Transcription factor: Kdm5 (Lysine demethylase 5)
Species: Drosophila melanogaster
Database: TransmiR v3, ChIP-seq

Level 1: binding at a predicted promoter (159):
dme-bantam, dme-let-7, dme-mir-1, dme-mir-100, dme-mir-1001, dme-mir-1003, dme-mir-1005, dme-mir-1006, dme-mir-1007, dme-mir-1008, dme-mir-1009, dme-mir-1010, dme-mir-1012, dme-mir-1013, dme-mir-1015, dme-mir-1016, dme-mir-10404, dme-mir-11, dme-mir-11182, dme-mir-12, dme-mir-125, dme-mir-13b-2, dme-mir-14, dme-mir-184, dme-mir-190,
dme-mir-193, dme-mir-2279, dme-mir-2281, dme-mir-2282, dme-mir-2283, dme-mir-2489, dme-mir-2492, dme-mir-2493, dme-mir-2494, dme-mir-2495, dme-mir-2496, dme-mir-2497, dme-mir-2498, dme-mir-2500, dme-mir-2501, dme-mir-252, dme-mir-2535b, dme-mir-275, dme-mir-276a, dme-mir-277, dme-mir-278, dme-mir-279, dme-mir-281-1, dme-mir-281-2, dme-mir-282,
dme-mir-283, dme-mir-284, dme-mir-2a-1, dme-mir-2a-2, dme-mir-2b-1, dme-mir-2b-2, dme-mir-303, dme-mir-304, dme-mir-305, dme-mir-306, dme-mir-307a, dme-mir-308, dme-mir-310, dme-mir-311, dme-mir-312, dme-mir-313, dme-mir-318, dme-mir-31a, dme-mir-33, dme-mir-34, dme-mir-3641, dme-mir-3642, dme-mir-3643, dme-mir-3644, dme-mir-3645,
dme-mir-375, dme-mir-4910, dme-mir-4911, dme-mir-4912, dme-mir-4913, dme-mir-4914, dme-mir-4915, dme-mir-4917, dme-mir-4918, dme-mir-4919, dme-mir-4940, dme-mir-4942, dme-mir-4943, dme-mir-4944, dme-mir-4946, dme-mir-4948, dme-mir-4949, dme-mir-4951, dme-mir-4952, dme-mir-4953, dme-mir-4954, dme-mir-4955, dme-mir-4956, dme-mir-4957, dme-mir-4958,
dme-mir-4960, dme-mir-4961, dme-mir-4962, dme-mir-4964, dme-mir-4965, dme-mir-4967, dme-mir-4968, dme-mir-4969, dme-mir-4970, dme-mir-4971, dme-mir-4972, dme-mir-4974, dme-mir-4975, dme-mir-4977, dme-mir-4978, dme-mir-4980, dme-mir-4981, dme-mir-4984, dme-mir-4987, dme-mir-7, dme-mir-79, dme-mir-8, dme-mir-87, dme-mir-929, dme-mir-92a,
dme-mir-92b, dme-mir-9370, dme-mir-9371, dme-mir-9372, dme-mir-9373, dme-mir-9374, dme-mir-9375, dme-mir-9377, dme-mir-9378, dme-mir-9379, dme-mir-9380, dme-mir-9382, dme-mir-9383, dme-mir-9384, dme-mir-954, dme-mir-956, dme-mir-965, dme-mir-966, dme-mir-967, dme-mir-970, dme-mir-980, dme-mir-982, dme-mir-986, dme-mir-988, dme-mir-991,
dme-mir-992, dme-mir-994, dme-mir-995, dme-mir-996, dme-mir-998, dme-mir-999, dme-mir-9a, dme-mir-9b, dme-mir-9c
intramolecular transferase activity
Sus scrofa, Gene Ontology annotations

Catalysis of the transfer of a functional group from one position to another within a single molecule.

Identifier: GO:0016866
Synonyms: mutase activity
Parent terms: is a isomerase activity
Child terms with annotated genes: methylmalonyl-CoA mutase activity (1); pseudouridine synthase activity (13); intramolecular phosphotransferase activity (10); intramolecular aminotransferase activity (1); oxidosqualene cyclase activity (1); intramolecular hydroxytransferase activity (2)
Aspect: molecular function
Evidence codes: IEA electronic annotation

Genes annotated directly (2):
- LSS (lanosterol synthase): enables, IEA
- MMUT (methylmalonyl-CoA mutase): enables, IEA

Further genes annotated to more specific terms (26):
PMM2, PUS7L, PGAM2, PGM2L1, PGM3, ALOXE3, ALOX15, RPUSD1, TMEM86B, RPUSD4, PUS1, PUSL1, A0A287AHT6, TRUB1, PMM1, DKC1, PGAM1, RPUSD3, RPUSD2, TRUB2, PUS7, PUS3, PGM2, PGM5, BPGM,
PUS10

• [Exercise directions]: Copy every line from the records above that contains the word "methylmalonyl".

• [Response box]:
Child terms with annotated genes: methylmalonyl-CoA mutase activity (1); pseudouridine synthase activity (13); intramolecular phosphotransferase activity (10); intramolecular aminotransferase activity (1); oxidosqualene cyclase activity (1); intramolecular hydroxytransferase activity (2)
- MMUT (methylmalonyl-CoA mutase): enables, IEA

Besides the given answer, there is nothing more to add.